The woman running those hours of practice is the highly decorated skating coach Marina Zoueva. She moved her International Skating Academy to the Hertz Arena in Estero from Michigan in February 2019. She says her skaters love the sun of the warmer climate. It helps them have more energy and aid with their recovery. Plus, they don’t have to be inside all the time.

“My skaters can spend more time outdoors,” said Zoueva.

Kana Muramoto is one of Zoueva’s skaters, who is enjoying Southwest Florida’s sunshine.

“We go to the beach, get the sun, Vitamin D. It’s so calm here. It’s very nice,” she said with a laugh.

Muramoto and her partner are both world-class skaters. She competed in the 2018 Olympics in figure skating. Her tremendously accomplished ice dancing partner, Daisuke Takahashi, won a bronze medal in figure skating in the 2010 Olympics. He was the first Japanese man to ever do so. He was also the first Japanese man to win a world championship, which he also did in 2010.

The sport is part gymnastics, part theater, part skating–an all together gorgeous, elegant performance on the ice.

Muramoto and Takahashi move in sync as though skating with one body. Muramoto describes how they do it.

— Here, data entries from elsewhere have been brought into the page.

A compound

Properties:
* Formula: C17H18O4
* Exact mass: 286.1205
* Mol weight: 286.32

Classification:
* Lipids > PK  Polyketides > PK12 Flavonoids > PK1208 Isoflavans
* Phytochemical compounds > Flavonoids > Isoflavonoids > Isoflavanes

This compound is (-)-Sativan.
KEGG compound C10526

Cross-references:
* CAS: 41743-86-6
* PubChem: 12709
* LIPIDMAPS: LMPK12080025
* KNApSAcK: C00002570
* NIKKAJI: J451.759H
ULK1 (Homo sapiens): relations recorded in PhosphoSitePlus

ULK1 changes the state of ATG13 [PMID 10995454, 19211835, 19225150, 19225151, 21855797, 21983960 and 20 more]; ATG14 [PMID 19369195, 20921139, 21983960, 22617229, 23685627, 27251275 and 4 more]; PIK3C3 [PMID 20921139, 23685627, 26118643, 33531625]; RB1CC1 [PMID 10995454, 19211835, 19225150, 19225151, 23186163, 26118643 and 1 more].
ULK1 controls phosphorylation of AMBRA1 [PMID 20921139, 21712546, 23186163, 26118643]; ATG101 [PMID 26118643]; ATG13 [PMID 21855797, 21983960, 23186163, 23312004, 24275569, 24590173 and 16 more]; ATG14 [PMID 19369195, 21983960, 22617229, 27251275, 34654847, 35670018 and 2 more]; ATG16L1 [PMID 21712546, 24719451, 27251275, 28082356, 31126908]; ATG4B [PMID 18187866, 28821708]; ATG9A [PMID 18578522, 18669648, 20363803, 21983960, 22424773, 22617229 and 7 more]; BECN1 [PMID 19369195, 23186163, 23312004, 23685627, 24685158, 26118643 and 11 more]; BNIP3 [PMID 23209295, 34654847]; BNIP3L [PMID 28442745, 34654847]; CDC37 [PMID 28073914]; DENND3 [PMID 20937701, 21718402, 22115753, 22617229, 23147242, 23295650 and 8 more]; ENO1 [PMID 22115753, 22617229, 27153534]; FBP1 [PMID 27153534]; FLCN [PMID 25126726]; FLII [PMID 29898994]; FUNDC1 [PMID 20815410, 21712546, 24671035, 27757847, 36425056, 36927870]; HK1 [PMID 27153534]; MAD1L1 [PMID 31291454]; NR3C2 [PMID 24206662, 30021155]; PFKM [PMID 27153534]; PIK3C3 [PMID 26118643, 33531625]; PRKN [PMID 33827825, 35642724]; RB1CC1 [PMID 23186163, 26118643, 27251275]; RIPK1 [PMID 12887920, 15144186, 18408713, 18669648, 19362540, 21712546 and 21 more].
ULK1 controls phosphorylation of RPTOR [PMID 15302935, 16964243, 18187866, 18439900, 18452278, 18491316 and 91 more]; SDCBP [PMID 18578522, 19413330, 20071362, 21949238, 21983960, 22115753 and 10 more]; SEC16A [PMID 27203176]; SEC23A [PMID 21406692, 28486929]; SEC23B [PMID 30596474]; SESN2 [PMID 32854424]; SMCR8 [PMID 18669648, 19413330, 19690332, 20071362, 20363803, 21406692 and 10 more]; SQSTM1 [PMID 22617229, 22921120, 24275569, 24886973, 25505069, 27035970 and 34 more]; STING1 [PMID 24119841, 25636800, 26118643, 31527250, 32268090, 32351706 and 18 more]; STX17 [PMID 19413330, 19664994, 23186163, 23312004, 23749302, 24670416 and 2 more]; YAP1 [PMID 34345207].
ULK1 has its phosphorylation controlled by CHEK2 [PMID 18669648, 20363803, 21406692, 21983960, 22115753, 22322096 and 40 more]; MTOR [PMID 16964243, 18220336, 18669648, 19276368, 19351860, 19690332 and 63 more]; PBK [PMID 16964243, 18669648, 19651622, 19690332, 20071362, 20363803 and 19 more]; PRKAA1 [PMID 18220336, 18669648, 19276368, 19351860, 19690332, 20068231 and 61 more]; PRKCA [PMID 35931119]; STK38L [PMID 24719451, 27251275, 31378785, 35670107].
ULK1 has its state changed by MTOR [PMID 7540986, 16964243, 18220336, 18669648, 19211835, 19225151 and 71 more]; PRKAA1 [PMID 18220336, 18439900, 18669648, 19276368, 19351860, 19690332 and 75 more].
Reaction: glutathione + prostaglandin A2 = S-(PGA2)-glutathione
Mass and charge balanced.
Compounds:
- glutathione (MNXM490899; chebi:57925), C10H16N3O6S, charge -1, SMILES [NH3+][C@@H](CCC(=O)N[C@@H](CS)C(=O)NCC(=O)[O-])C(=O)[O-]
- prostaglandin A2 (MNXM7702; chebi:133370), C20H29O4, charge -1, SMILES CCCCC[C@H](O)/C=C/[C@H]1C=CC(=O)[C@@H]1C/C=C\CCCC(=O)[O-]
- S-(PGA2)-glutathione (MNXM81249; biggM:CE6235), C30H45N3O10S, charge -2, SMILES CCCCCC(O)/C=C/[C@@H]1C(SC[C@@H](NC(=O)CC[C@@H]([NH3+])C(=O)[O-])C(=O)NCC(=O)[O-])CC(=O)[C@@H]1C/C=C\CCCC(=O)[O-]

The same reaction in each source database:
- BiGG: S-(PGA2)-glutathione = Reduced glutathione + Prostaglandin A2

Names: RE3554

Source identifiers: BiGG RE3554C, BiGG RE3554M, BiGG RE3554R
MetaNetX MNXR103959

“Just feeling each other while we’re skating, kind of creates that unison together, so. It’s a long hard process. But when it’s right, it feels so good,” she said.

This is only their second year together as partners, while most pairs of ice dancers have been together a decade or more, Muramoto says. Despite their short tenure, the hours these two have put in with their coach in the Hertz Arena are paying off. In January, they went to the worldwide Four Continents competition in Estonia and brought home the silver medal.

Now, they're the first substitute for the Beijing Olympics this month. That means if any of the Japanese team drops out, Muramoto and Takahashi will be called to compete. And with the covid situation being what it is, Zoeva says, they will need to be ready at any moment.

For now, they’ll keep practicing in the Hertz Arena.